* What to produce *
The data follows this line. Copy verbatim the line with "ids: MetaCyc RXN-22036" and each line after it to the end.

Data for this exercise Block Start

Salmonella enterica serotype O:3,10 O antigen biosynthesis (MetaCyc pathway; reactions matched in BKMS-react)

1. UDP-alpha-D-galactose + undecaprenyl phosphate = UMP + alpha-D-galactosyl-diphosphoundecaprenol
   enzyme: undecaprenyl-phosphate galactose phosphotransferase (EC 2.7.8.6)
   note: natural substrates
   ids: KEGG R01535; MetaCyc 2.7.8.6-RXN; BRENDA BR48094
2. GDP-alpha-D-mannose + alpha-L-Rha-(1->3)-alpha-D-Gal-PP-Und = GDP + beta-D-Man-(1->4)-alpha-L-Rha-(1->3)-alpha-D-Gal-PP-Und
   enzyme: GDP-Man:alpha-L-Rha-(1->3)-alpha-D-Gal-PP-Und beta-1,4-mannosyltransferase (EC 2.4.1.383)
   note: natural substrates
   ids: MetaCyc RXN-21852; BRENDA BR53240
3. dTDP-beta-L-rhamnose + alpha-D-galactosyl-diphospho-ditrans,octacis-undecaprenol = dTDP + alpha-L-Rha-(1->3)-alpha-D-Gal-PP-Und
   enzyme:  (EC 2.4.1); dTDP-Rha:alpha-D-Gal-diphosphoundecaprenol alpha-1,3-rhamnosyltransferase (EC 2.4.1.377)
   note: natural substrates
   ids: KEGG R08857; MetaCyc RXN-21844; BRENDA BR53234
4. beta-D-Man--(1rarr4)-alpha-L-Rha-(1rarr3)-alpha-D-Gal-PP-Und = Salmonella enterica serotype O:3,10 O antigen + di-trans,octa-cis-undecaprenyl diphosphate + H+
   enzyme:  (EC 2.4.99)
   note: natural substrates, protein
   ids: MetaCyc RXN-22036
5. beta-D-Man--(1rarr4)-alpha-L-Rha-(1rarr3)-alpha-D-Gal-PP-Und + H+ = beta-D-Man--(1rarr4)-alpha-L-Rha-(1rarr3)-alpha-D-Gal-PP-Und + H+
   enzyme: no enzyme assigned
   note: natural substrates
   ids: MetaCyc TRANS-RXN-435
Gene names in square brackets are Swiss-Prot proteins with that EC number.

Data for this exercise Block End

* Expected output *
   ids: MetaCyc RXN-22036
5. beta-D-Man--(1rarr4)-alpha-L-Rha-(1rarr3)-alpha-D-Gal-PP-Und + H+ = beta-D-Man--(1rarr4)-alpha-L-Rha-(1rarr3)-alpha-D-Gal-PP-Und + H+
   enzyme: no enzyme assigned
   note: natural substrates
   ids: MetaCyc TRANS-RXN-435
Gene names in square brackets are Swiss-Prot proteins with that EC number.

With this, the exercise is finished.